With that in mind; why, I’ll ask the jury. Do referees seem very keen to whip out fresh slices of cheddar for players who dive, and who aren’t already booked, but seem content with simply not awarding a foul and playing on when a booked player hurls himself theatrically to the floor? When was the last time a player was awarded a second and final yellow card for simulation?

It gives us all a warm rush of satisfaction seeing a known diver punished publicly, that much is smilingly agreed upon (unless, of course, the diver plays for the team we support, in which case it’s safe to assume Watergate-calibre conspiracies are being plotted against us). But these moments of “it’s not a foul, but it’s not a dive” seem a little too vague to base game-changing non-rulings on.

Surely if, in the mind of the official, there has been no illegal contact made, and yet the downed player rolls on the floor, writhing in erroneous agony and glancing pleadingly at the referee, then someone is going unpunished.
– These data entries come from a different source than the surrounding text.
One subsystem of AGORA2 Escherichia coli Envira 10 1, a genome-scale metabolic model of Escherichia coli Envira 10 1, version 2.01: 10 reactions and 6 genes.

reaction | equation | compartment | EC | gene rule | PMID
N-Acetyl-D-galactosaminyl-(N-acetylneuraminyl)-D-galactosyl-D-glucosylceramide Hydrolase | N-Acetyl-D-galactosaminyl-1,4-beta-N-acetylneuraminyl-2,3-alpha-D- galactosyl-1,4-beta-D-glucosylceramide + H2O <=> N-acetylneuraminate + GA2 | cytosol | - | WP_000871512.1 | -
(N-Acetylneuraminyl)-D-galactosyl-D-glucosylceramide hydrolase | beta-D-Galactosyl-1,4-beta-D-glucosylceramide + N-acetylneuraminate <=> alpha-N-acetylneuraminosyl-(2->3)-beta-D-galactosyl-(1->4)-beta-D-glucosylceramide(1-) + H2O | cytosol | - | WP_000871512.1 | -
beta-D-Galactosyl-1,4-beta-D-glucosylceramide galactohydrolase | beta-D-Galactosyl-1,4-beta-D-glucosylceramide + H2O <=> D-Galactose + D-glucosyl-N-acylsphingosine | cytosol | - | ECENVIRA101_RS04720 | -
beta-D-Galactosyl-1,4-beta-D-glucosylceramide galactohydrolase | beta-D-Galactosyl-1,4-beta-D-glucosylceramide + H2O <=> beta D-Galactose + D-glucosyl-N-acylsphingosine | cytosol | - | ECENVIRA101_RS04720 | -
Sialidase, Cytosol (Neu2) | N-acetylneuraminosyl-D-galactosyl-N-acetyl-D-galactosaminyl-(N-acetylneuraminosyl)-D-galactosyl-D-glucosylceramide dianion + H2O => N-acetylneuraminate + ganglioside GM1 | cytosol | - | WP_000871512.1 | -
Serine C-Palmitoyltransferase | H+ + Palmitoyl-CoA (n-C16:0CoA) + L-serine => (2S)-1-hydroxy-3-oxooctadecan-2-aminium + CO2 + CoA | cytosol | 2.3.1.50 | WP_000184821.1 | -
S-Adenosyl-L-Methionine:Methylethanolamine Phosphate N-Methyltransferase | N-methylethanolaminium phosphate(1-) + S-Adenosyl-L-methionine <=> Phosphodimethylethanolamine + S-Adenosyl-L-homocysteine + 2 H+ | cytosol | 2.1.1.103 | WP_001757810.1 | -
S-Adenosyl-L-Methionine:Phosphodimethylethanolamine N-Methyltransferase | Phosphodimethylethanolamine + S-Adenosyl-L-methionine <=> S-Adenosyl-L-homocysteine + choline phosphate(1-) | cytosol | 2.1.1.103 | WP_001757810.1 | -
Sphingomyelin Phosphodiesterase | H2O + sphingomyelin betaine => choline phosphate(1-) + N-acylsphingosine + H+ | cytosol | 3.1.4.12 | ECENVIRA101_RS26730 | -
Sphingomyelin Synthase (Homo Sapiens) | N-acylsphingosine + Phosphatidylcholine => diglyceride + sphingomyelin betaine | cytosol | - | WP_001757521.1 | -

Subsystem: Sphingolipid metabolism
L-lysine biosynthesis VI in an organism or community that the file does not name
Subsystem of filtered-Reactions.tbl (DriesClose/Validation-PaRMMoSaHN), a genome-scale metabolic model of an organism or community that the file does not name. It holds 6 reactions and 9 genes.

reaction | equation | compartment | EC | gene rule | PMID
L-Aspartate-4-semialdehyde:NADP+ oxidoreductase (phosphorylating) | Phosphate + NADP + L-Aspartate4-semialdehyde <-> H+ + NADPH + 4-Phospho-L-aspartate | cytosol | 1.2.1.11 | HFBJIN_02905 or HFBJIN_09285 | -
L-Aspartate-4-semialdehyde hydro-lyase (adding pyruvate and cyclizing) | Pyruvate + L-Aspartate4-semialdehyde -> H2O + H+ + (2S,4S)-4-Hydroxy-2,3,4,5-tetrahydrodipicolinate | cytosol | 4.3.3.7, 4.2.1.52 | HFBJIN_09280 or HFBJIN_24345 or HFBJIN_26000 | -
2,3,4,5-Tetrahydrodipicolinate:NAD+ oxidoreductase | H+ + NADH + (2S,4S)-4-Hydroxy-2,3,4,5-tetrahydrodipicolinate -> H2O + NAD + tetrahydrodipicolinate | cytosol | 1.17.1.8, 1.3.1.26 | HFBJIN_09275 | -
2,3,4,5-Tetrahydrodipicolinate:NADP+ oxidoreductase | H+ + NADPH + (2S,4S)-4-Hydroxy-2,3,4,5-tetrahydrodipicolinate -> H2O + NADP + tetrahydrodipicolinate | cytosol | 1.17.1.8, 1.3.1.26 | HFBJIN_09275 | -
LL-2,6-Diaminoheptanedioate 2-epimerase | LL-2,6-Diaminopimelate <-> meso-2,6-Diaminopimelate | cytosol | 5.1.1.7 | HFBJIN_00195 or HFBJIN_08650 | -
meso-2,6-diaminoheptanedioate carboxy-lyase (L-lysine-forming) | H+ + meso-2,6-Diaminopimelate -> CO2 + L-Lysine | cytosol | 4.1.1.20 | HFBJIN_24400 | -
Phosphatidylcholine Biosynthesis PC(22:1(13Z)/18:3(6Z,9Z,12Z)) (SMP0166640, PW168309)

Organism: Rattus norvegicus
Category: Metabolite Pathway / Metabolic
Propagated by homology from PW015704

Description:
Phosphatidylcholines (PC) are a class of phospholipids that incorporate a phosphocholine headgroup into a diacylglycerol backbone. They are the most abundant phospholipid in eukaryotic cell membranes and has both structural and signalling roles. In eukaryotes, there exist two phosphatidylcholine biosynthesis pathways: the Kennedy pathway and the methylation pathway. The Kennedy pathway begins with the direct phosphorylation of free choline into phosphocholine followed by conversion into CDP-choline and subsequently phosphatidylcholine. It is the major synthesis route in animals. The methylation pathway involves the 3 successive methylations of phosphatidylethanolamine to form phosphatidylcholine. The first reaction of the Kennedy pathway involves the cytosol-localized enzyme choline/ethanolamine kinase catalyzing the conversion of choline into phosphocholine. Second, choline-phosphate cytidylyltransferase, localized to the endoplasmic reticulum membrane, catalyzes the conversion of phosphocholine to CDP-choline. Last, choline/ethanolaminephosphotransferase catalyzes phosphatidylcholine biosynthesis from CDP-choline. It requires either magnesium or manganese ions as cofactors. A parallel Kennedy pathway forms phosphatidylethanolamine from ethanolamine - the only difference being a different enzyme, ethanolamine-phosphate cytidylyltransferase, catalyzing the second step. Phosphatidylethanolamine is also synthesized from phosphatidylserine in the mitochondrial membrane by phosphatidylserine decarboxylase. Phosphatidylethanolamine funnels into the methylation pathway in which phosphatidylethanolamine N-methyltransferase (PEMT) then catalyzes three sequential N-methylation steps to convert phosphatidylethanolamine to phosphatidylcholine. PEMT uses S-adenosyl-L-methionine as a methyl donor.

Reactions among these elements:
1. Ethanolamine + Adenosine triphosphate => O-Phosphoethanolamine + Adenosine diphosphate + Hydrogen Ion; enzyme: Choline/ethanolamine kinase (Chka)
2. Cytidine triphosphate + O-Phosphoethanolamine => Pyrophosphate + CDP-ethanolamine; enzyme: Ethanolamine-phosphate cytidylyltransferase (Pcyt2)
3. CDP-ethanolamine + DG(22:1(13Z)/18:3(6Z,9Z,12Z)/0:0) => Cytidine monophosphate + PE(22:1(13Z)/18:3(6Z,9Z,12Z)); enzyme: Choline/ethanolaminephosphotransferase
4. S-Adenosylmethionine + PE(22:1(13Z)/18:3(6Z,9Z,12Z)) => S-Adenosylhomocysteine + PE-NMe(22:1(13Z)/18:3(6Z,9Z,12Z)); enzyme: Phosphatidylethanolamine N-methyltransferase
5. PE-NMe(22:1(13Z)/18:3(6Z,9Z,12Z)) + S-Adenosylmethionine => PE-NMe2(22:1(13Z)/18:3(6Z,9Z,12Z)) + S-Adenosylhomocysteine; enzyme: Phosphatidylethanolamine N-methyltransferase
6. S-Adenosylmethionine + PE-NMe2(22:1(13Z)/18:3(6Z,9Z,12Z)) => S-Adenosylhomocysteine + PC(22:1(13Z)/18:3(6Z,9Z,12Z)); enzyme: Phosphatidylethanolamine N-methyltransferase
7. Choline + Adenosine triphosphate => Phosphorylcholine + Adenosine diphosphate; enzyme: Choline/ethanolamine kinase (Chka)
8. Phosphorylcholine + Cytidine triphosphate + Hydrogen Ion => CDP-Choline + Pyrophosphate; enzyme: Choline-phosphate cytidylyltransferase (Pcyt1a)
9. CDP-Choline + DG(22:1(13Z)/18:3(6Z,9Z,12Z)/0:0) => Cytidine monophosphate + Hydrogen Ion + PC(22:1(13Z)/18:3(6Z,9Z,12Z)); enzyme: Choline/ethanolaminephosphotransferase
10. Phosphorylcholine => CDP-Choline; enzyme: Choline-phosphate cytidylyltransferase A (Pcyt2)
11. PS(22:1(13Z)/18:3(6Z,9Z,12Z)) => PE(22:1(13Z)/18:3(6Z,9Z,12Z)) + Carbon dioxide; enzyme: Phosphatidylserine decarboxylase

Proteins:
Ethanolamine-phosphate cytidylyltransferase (Pcyt2, Q6AZ30); Ethanolamine-phosphate cytidylyltransferase (Pcyt2, O88637); Phosphatidylethanolamine N-methyltransferase (Pemt, Q08388); Phosphatidylethanolamine N-methyltransferase (Pemt, Q5BK89); Choline-phosphate cytidylyltransferase; Choline/ethanolamine kinase; Choline/EthanolaminePhosphoTransferase

Genes in the diagram:
Pcyt1b, Etnk2, Selenoi, Pisd

Metabolites:
Adenosine diphosphate; Adenosine triphosphate; Carbon dioxide; CDP-Choline; CDP-ethanolamine; Choline; Cytidine monophosphate; Cytidine triphosphate; DG(22:1(13Z)/18:3(6Z,9Z,12Z)/0:0); Ethanolamine; Hydrogen Ion; O-Phosphoethanolamine; PC(22:1(13Z)/18:3(6Z,9Z,12Z)); PE(22:1(13Z)/18:3(6Z,9Z,12Z)); PE-NMe(22:1(13Z)/18:3(6Z,9Z,12Z)); PE-NMe2(22:1(13Z)/18:3(6Z,9Z,12Z)); Phosphorylcholine; PS(22:1(13Z)/18:3(6Z,9Z,12Z)); Pyrophosphate; S-Adenosylhomocysteine; S-Adenosylmethionine

References:
PMID 10493918, PMID 15489334, PMID 22673903, PMID 15057822, PMID 15632090
R_8OH_WARF_GLCt: transport of D-Glucuronate R-8-Hydroxywarfarin Glucuronate | R-8-Hydroxywarfarin Glucuronate [extracellular space] => R-8-Hydroxywarfarin Glucuronate [cytosol] | several | - | 1154874.3.904_58.peg | -
R_8OH_WARFte: beta-glucuronidase reaction product export R-8-Hydroxywarfarin | R-8-Hydroxywarfarin [cytosol] => R-8-Hydroxywarfarin [extracellular space] | several | - | - | -
SALCpts: salicin transport via PEP:Pyr PTS | Phosphoenolpyruvate [cytosol] + Salicin [extracellular space] => Pyruvate [cytosol] + Salicin 6-phosphate [cytosol] | several | - | SAG0159_RS117455 and SAG0159_RS117455 and SAG0159_RS117610 and SAG0159_RS117455 and unknown gene | -
SBTpts: D sorbitol transport via PEPPyr PTS | Phosphoenolpyruvate [cytosol] + D-glucitol [extracellular space] => Pyruvate [cytosol] + D-Sorbitol 6-phosphate [cytosol] | several | - | SAG0159_RS117610 and unknown genes | -
SB_611855te: beta-glucuronidase reaction product export Sb-611855 (Intermediate Of M3) | Sb-611855 (Intermediate Of M3) [cytosol] => Sb-611855 (Intermediate Of M3) [extracellular space] | several | - | - | -
SB_Yte: beta-glucuronidase reaction product export Sb_Y (Intermediate Of M4) | Sb_Y (Intermediate Of M4) [cytosol] => Sb_Y (Intermediate Of M4) [extracellular space] | several | - | - | -
SCH_488128t: transport of D-Glucuronate SCH 488128 | SCH 488128 [extracellular space] => SCH 488128 [cytosol] | several | - | 1154874.3.904_58.peg | -
SCH_57871_GLCt: transport of D-Glucuronate SCH 57871 Glucuronide | SCH 57871 Glucuronide [extracellular space] => SCH 57871 Glucuronide [cytosol] | several | - | 1154874.3.904_58.peg | -
SCH_57871te: beta-glucuronidase reaction product export SCH 57871 | SCH 57871 [cytosol] => SCH 57871 [extracellular space] | several | - | - | -
SERt2r: L-serine reversible transport via proton symport | H+ [extracellular space] + L-serine [extracellular space] <=> H+ [cytosol] + L-serine [cytosol] | several | - | - | -
SFND_1689_GLCt: transport of D-Glucuronate Nw 1689 Acyl Glucuronide | Nw 1689 Acyl Glucuronide [extracellular space] => Nw 1689 Acyl Glucuronide [cytosol] | several | - | 1154874.3.904_58.peg | -
SFND_1689te: beta-glucuronidase reaction product export Nw 1689 (N-Dealkylated Safinamide) | Nw 1689 (N-Dealkylated Safinamide) [cytosol] => Nw 1689 (N-Dealkylated Safinamide) [extracellular space] | several | - | - | -
SFTZ_GLCt: transport of D-Glucuronate Sulfathiazole Glucuronide | Sulfathiazole Glucuronide [extracellular space] => Sulfathiazole Glucuronide [cytosol] | several | - | 1154874.3.904_58.peg | -
SFTZte: beta-glucuronidase reaction product export Sulfathiazole | Sulfathiazole [cytosol] => Sulfathiazole [extracellular space] | several | - | - | -
SIMVGLUCt: transport of D-Glucuronate simvastatin-acyl-glucuronide | simvastatin-acyl-glucuronide [extracellular space] => simvastatin-acyl-glucuronide [cytosol] | several | - | 1154874.3.904_58.peg | -
SMAP_GLCt: transport of D-Glucuronate 2-Sulfamoylacetylphenol Glucuronide | 2-Sulfamoylacetylphenol Glucuronide [extracellular space] => 2-Sulfamoylacetylphenol Glucuronide [cytosol] | several | - | 1154874.3.904_58.peg | -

There is, of course, serious survivor-bias at work here; perfectly refereed matches don’t live long in the memory, as the man in the middle completes his duties without incident. It’s the howling mares, the afternoons garnished with handfuls of clanging miscalls that stick in the mind like a hot needle.

Advertisement

We remember the failures, and dismiss the successes as evidence of the bare minimum being achieved. For one of the people out there, on the turf when Saturday comes, there is no winning, no matter what the score is as the final whistle shrieks out.